Copy every line of the records below where the word "component" occurs.

INFORMATION SUPPLIED =
==============================
FGD4: predicted functional interactions
Reactome functional interaction network. Organism: Homo sapiens.

FGD4 has a predicted functional interaction (classifier score) with FGD3 (0.96), FGD6 (0.91).
MapMan bin: Coenzyme metabolism > chlorophyll metabolism > chlorophyll biosynthesis > Mg-protoporphyrin IX monomethylester cyclase complex
Species: Ceratophyllum demersum
Database: MapMan bin assignment (PLAZA 5.0)
Identifier: 7.13.1.3
Parent terms: is a Coenzyme metabolism > chlorophyll metabolism > chlorophyll biosynthesis
Child terms with annotated genes: Coenzyme metabolism > chlorophyll metabolism > chlorophyll biosynthesis > Mg-protoporphyrin IX monomethylester cyclase complex > catalytic component CRD1 (2); Coenzyme metabolism > chlorophyll metabolism > chlorophyll biosynthesis > Mg-protoporphyrin IX monomethylester cyclase complex > scaffolding component LCAA (2)

Coenzyme metabolism > chlorophyll metabolism > chlorophyll biosynthesis > Mg-protoporphyrin IX monomethylester cyclase complex > catalytic component CRD1 (2):
CDE02G0342, CDE02G2354

Coenzyme metabolism > chlorophyll metabolism > chlorophyll biosynthesis > Mg-protoporphyrin IX monomethylester cyclase complex > scaffolding component LCAA (2):
- CDE06G1816
- CDE07G0908
Organism: Saccharomyces cerevisiae x Saccharomyces kudriavzevii VIN7. Proteins placed by automatic annotation (unreviewed entries).

Member: pyridoxal 5'-phosphate synthase (glutamine hydrolyzing) (EC 4.3.3.6). Genes: VIN7_2805 (H0GIZ7), VIN7_3744 (H0GL15), VIN7_5344 (H0GQQ6), VIN7_9156 (H0GZB2), VIN7_8177 (H0H2U0)
  aldehydo-D-ribose 5-phosphate + D-glyceraldehyde 3-phosphate + L-glutamine = pyridoxal 5'-phosphate + L-glutamate + phosphate + 3 H2O + H(+) [RHEA:31507]

Pathway: pyridoxal 5'-phosphate biosynthesis (cofactor biosynthesis) in Saccharomyces cerevisiae x Saccharomyces kudriavzevii VIN7.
==============================
RESULT OF THIS TASK =
Child terms with annotated genes: Coenzyme metabolism > chlorophyll metabolism > chlorophyll biosynthesis > Mg-protoporphyrin IX monomethylester cyclase complex > catalytic component CRD1 (2); Coenzyme metabolism > chlorophyll metabolism > chlorophyll biosynthesis > Mg-protoporphyrin IX monomethylester cyclase complex > scaffolding component LCAA (2)
Coenzyme metabolism > chlorophyll metabolism > chlorophyll biosynthesis > Mg-protoporphyrin IX monomethylester cyclase complex > catalytic component CRD1 (2):
Coenzyme metabolism > chlorophyll metabolism > chlorophyll biosynthesis > Mg-protoporphyrin IX monomethylester cyclase complex > scaffolding component LCAA (2):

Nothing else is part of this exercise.